Additionally, we further expanded our highly sought-after ISCC PLUS-certified NOVARES® eco product portfolio. In the Carbon segment, we have identified and qualified new raw material sources, which scaled in 2024 and will expand further. We continue advancing R&D on bio-based and low-carbon materials, alongside filing unique patents.
In 2024, RAIN achieved significant milestones in both safety and employee culture. As part of RAIN’s phased implementation of the United States Occupational Safety and Health Administration (OSHA) guidelines across all segments, 2024 saw the Cement segment adopt OSHA guidelines. While RAIN sites continue to follow local safety regulations, the adoption of OSHA guidelines enables RAIN to fully leverage the benefits of standardised procedures and comparative statistics globally. We are proud to announce that RAIN’s first-ever, group-wide OSHA Total Recordable Incident Rate (TRIR) for 2024 was an impressive 0.13, cementing our position as ‘best-in-class’ for industrial operators worldwide.

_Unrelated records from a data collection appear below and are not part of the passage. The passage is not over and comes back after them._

# von Willebrand Disease, Type 2B

Organism: Homo sapiens
Source: DisGeNET, all sources
Class: Disease or Syndrome

Score 0.3 or more (1):
VWF

Score below 0.1, mostly text-mined (7):
- GP1BA (glycoprotein Ib platelet subunit alpha)
- COX8A (cytochrome c oxidase subunit 8A)
- PRB2 (proline rich protein BstNI subfamily 2)
- F8 (coagulation factor VIII)
- ADAMTS13 (ADAM metallopeptidase with thrombospondin type 1 motif 13)
- MPL (MPL proto-oncogene, thrombopoietin receptor)
- PDLIM5 (PDZ and LIM domain 5)

UMLS: C1282971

Another major milestone was the implementation of the SAP-SuccessFactors Human Resources (HR) tool, which has so far been used only in some RAIN locations. The Group-wide adoption of the tool allows RAIN’s HR team and management to efficiently support and manage employees locally and globally, streamline and standardise processes while making it possible to get comprehensive statistics and information on our entire global workforce at the touch of a button. Key modules implemented include the digitalisation of common recruiting, onboarding, employee training (including safety training) and offboarding tasks. RAIN has adopted the name ‘myRAIN’ for our customised SAP-SuccessFactors system.
By combining myRAIN with our now-global OSHA safety initiative, RAIN ensures that all employees are equipped with the necessary tools and training to be effective and safe in the workplace.
At RAIN, we are eagerly looking ahead with a deep sense of optimism and confidence. The year 2024 certainly brought challenges. Nevertheless, our unwavering focus remains on continuously revisiting and optimising our cost structures, ensuring we remain competitive on the global stage. Despite the increased competition for raw materials, we believe in our unique strengths and adaptability to grow our margins. We are enthused by the recent lifting of import restrictions in India, which allows us to optimise our capacity utilisation and reduce raw material and logistics costs.
RAIN’s management and colleagues at all levels are committed to maintaining stringent cost discipline across all areas of our business. By successfully enhancing its cost-competitiveness in the short-, medium- and long-terms, RAIN will be well-positioned to reduce its long-term debt and achieve successful refinancing as our earnings and market conditions align.
The rapid acceleration of R&D into our processes, raw materials and product lines positions RAIN as a significant player in the burgeoning electric vehicle and energy storage industries. We are building on our experience in serving this sector globally and our commitment to innovation and excellence continues to be our guiding light.
Looking forward, our strategic priorities are centred around sustained profitability and long-term growth. We remain dedicated to implementing cost-effective measures that optimise our operational efficiency and drive financial resilience.
The dedication and hard work of our teams are paving the way for sustained success and growth. We also deeply value the ongoing support of our investors and are confident that our disciplined approach and proactive strategies will pave the way for continued success and enduring growth.